Staff Sergeant Luke Fletcher watched four boys in the street take aim at an oil barrel and counted himself lucky that today, at least, they'd found another target.
He didn't dislike kids. They were sort of cute under the age of five. From a distance. The kids in Iraq used to tag after the Marine patrols hoping for handouts, candy, maybe, or soccer balls or humrats-humanitarian rations.
A stone ricocheted off the metal barrel like a bullet, and twenty-three-year-old Corporal Danny Hill, sweeping the bomb wand at the front of the column, froze.
"Easy," Luke said. "It's just some kids throwing rocks at a . . ."
Shit. At a dog.
He could see it now, slinking in the shadow of the wall, just another stray, abused, malnourished, obviously feral. Nothing he could do about it. The weak picked on the weaker. Yelling at a couple of ten-year-olds wasn't going to make them respect the dog or the law.
The dog yelped.
"Hey!" The word jerked out of him.
His tone needed no translation. The boys scattered in a flurry of jeers and stones. Nothing Luke could do about that, either.
He and his men were here to provide training and support for the Afghan National Police who would replace them. For two days, their joint patrol had hiked from town to town, sweating through the afternoons, freezing through the nights, trying to buy the ANP time and breathing room to hold this desert province once the Marines were gone.
Sergeant Musa Habib, the Afghan team leader, met Luke's eyes. "You know they will be back."
He meant the kids with rocks. Or he could have been talking about their fathers. Their brothers. The Taliban.

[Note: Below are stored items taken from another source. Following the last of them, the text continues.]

118. 3-oxoacyl-[acyl-carrier-protein] reductase (n-C10:0), EC 1.1.1.100
   3-Oxodecanoyl-[acyl-carrier protein] + H+ + NADPH ⇌ (R)-3-Hydroxydecanoyl-[acyl-carrier protein] + NADP+  (cytoplasm)
   Genes: B381_RS03345 or B381_RS12920 or B381_RS04320 or B381_RS13420 or B381_RS07140 or B381_RS08120 or B381_RS08800

119. 3-hydroxyacyl-[acyl-carrier-protein] dehydratase (n-C10:0), EC 4.2.1.59
   (R)-3-Hydroxydecanoyl-[acyl-carrier protein] → H2O + trans-Dec-2-enoyl-[acyl-carrier protein]  (cytoplasm)

120. enoyl-[acyl-carrier-protein] reductase (NADH) (n-C10:0), EC 1.3.1.9
   H+ + NADH + trans-Dec-2-enoyl-[acyl-carrier protein] → Decanoyl-ACP (n-C10:0ACP) + NAD+  (cytoplasm)
   Genes: B381_RS04675

121. 3-oxoacyl-[acyl-carrier-protein] synthase (n-C12:0), EC 2.3.1.41
   Decanoyl-ACP (n-C10:0ACP) + H+ + Malonyl-[acyl-carrier protein] → 3-Oxododecanoyl-[acyl-carrier protein] + acyl carrier protein + CO2  (cytoplasm)
   Genes: (B381_RS05235 and B381_RS07130) or B381_RS16205

122. 3-oxoacyl-[acyl-carrier-protein] reductase (n-C12:0), EC 1.1.1.100
   3-Oxododecanoyl-[acyl-carrier protein] + H+ + NADPH ⇌ (R)-3-Hydroxydodecanoyl-[acyl-carrier protein] + NADP+  (cytoplasm)
   Genes: B381_RS13420 or B381_RS07140 or B381_RS08120 or B381_RS08800 or B381_RS03345 or B381_RS12920 or B381_RS04320

123. 3-hydroxyacyl-[acyl-carrier-protein] dehydratase (n-C12:0), EC 4.2.1.59
   (R)-3-Hydroxydodecanoyl-[acyl-carrier protein] → H2O + trans-Dodec-2-enoyl-[acyl-carrier protein]  (cytoplasm)

124. enoyl-[acyl-carrier-protein] reductase (NADH) (n-C12:0), EC 1.3.1.9
   H+ + NADH + trans-Dodec-2-enoyl-[acyl-carrier protein] → Dodecanoyl-ACP (n-C12:0ACP) + NAD+  (cytoplasm)
   Genes: B381_RS04675

125. 3-oxoacyl-[acyl-carrier-protein] synthase (n-C14:0), EC 2.3.1.41
   Dodecanoyl-ACP (n-C12:0ACP) + H+ + Malonyl-[acyl-carrier protein] → 3-Oxotetradecanoyl-[acyl-carrier protein] + acyl carrier protein + CO2  (cytoplasm)
   Genes: (B381_RS05235 and B381_RS07130) or B381_RS16205

126. 3-oxoacyl-[acyl-carrier-protein] reductase (n-C14:0), EC 1.1.1.100
   3-Oxotetradecanoyl-[acyl-carrier protein] + H+ + NADPH ⇌ (R)-3-Hydroxytetradecanoyl-[acyl-carrier protein] + NADP+  (cytoplasm)
   Genes: B381_RS13420 or B381_RS07140 or B381_RS08120 or B381_RS08800 or B381_RS03345 or B381_RS04320 or B381_RS12920

127. 3-hydroxyacyl-[acyl-carrier-protein] dehydratase (n-C14:0), EC 4.2.1.59
   (R)-3-Hydroxytetradecanoyl-[acyl-carrier protein] → H2O + trans-Tetradec-2-enoyl-[acyl-carrier protein]  (cytoplasm)

128. enoyl-[acyl-carrier-protein] reductase (NADH) (n-C14:0), EC 1.3.1.9
   H+ + NADH + trans-Tetradec-2-enoyl-[acyl-carrier protein] → Myristoyl-ACP (n-C14:0ACP) + NAD+  (cytoplasm)
   Genes: B381_RS04675

129. 3-oxoacyl-[acyl-carrier-protein] synthase (n-C16:0), EC 2.3.1.41
   H+ + Malonyl-[acyl-carrier protein] + Myristoyl-ACP (n-C14:0ACP) → 3-Oxohexadecanoyl-[acyl-carrier protein] + acyl carrier protein + CO2  (cytoplasm)
   Genes: (B381_RS07130 and B381_RS05235) or B381_RS16205

130. 3-oxoacyl-[acyl-carrier-protein] reductase (n-C16:0), EC 1.1.1.100
   3-Oxohexadecanoyl-[acyl-carrier protein] + H+ + NADPH ⇌ R-3-hydroxypalmitoyl-[acyl-carrier protein] + NADP+  (cytoplasm)
   Genes: B381_RS03345 or B381_RS12920 or B381_RS04320 or B381_RS13420 or B381_RS07140 or B381_RS08120 or B381_RS08800

Genes: B381_RS03345, B381_RS12920, B381_RS04320, B381_RS13420, B381_RS07140, B381_RS08120, B381_RS08800, B381_RS05235, B381_RS07130, B381_RS16205, B381_RS00380, B381_RS04675, B381_RS16180, B381_RS16595, B381_RS19580, B381_RS00070, B381_RS18345, B381_RS15735, B381_RS15140, B381_RS11470, B381_RS16560, B381_RS16185, B381_RS11475, B381_RS07660, B381_RS16310, B381_RS00905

"You do what you can do." Luke glanced at the dun-colored mutt shrinking behind the barrel. He had too many people depending on him already. The last thing he needed was to take on responsibility for a dog. “Maybe it will be gone by then.”
The mutt didn't move.
Luke dug in his harness for an MRE. He'd eaten the snacks already. Ripping open the leftover meat pouch, he squeezed a chunk on the ground.
Lance Corporal Anthony Ortega, an ex-gangbanger from East Los Angeles, grinned. "I wouldn't feed that shit to my dog."
But the mutt wasn't so picky. It poked its head from behind the barrel. Its ears were cropped, one eye swollen nearly shut.
Nineteen-year-old Private First Class Cody Burrows whistled in sympathy. "They really messed that bastard up."
Kids didn't do all that," Luke said.
Fresh blood oozed from a gash on its shoulder. But its other scars were older injuries, puckered and scabbed over.
"No," Habib agreed. "This dog has been used for fighting."
The mutt inched forward, quivering.
"No way that's a fighting dog," Ortega said.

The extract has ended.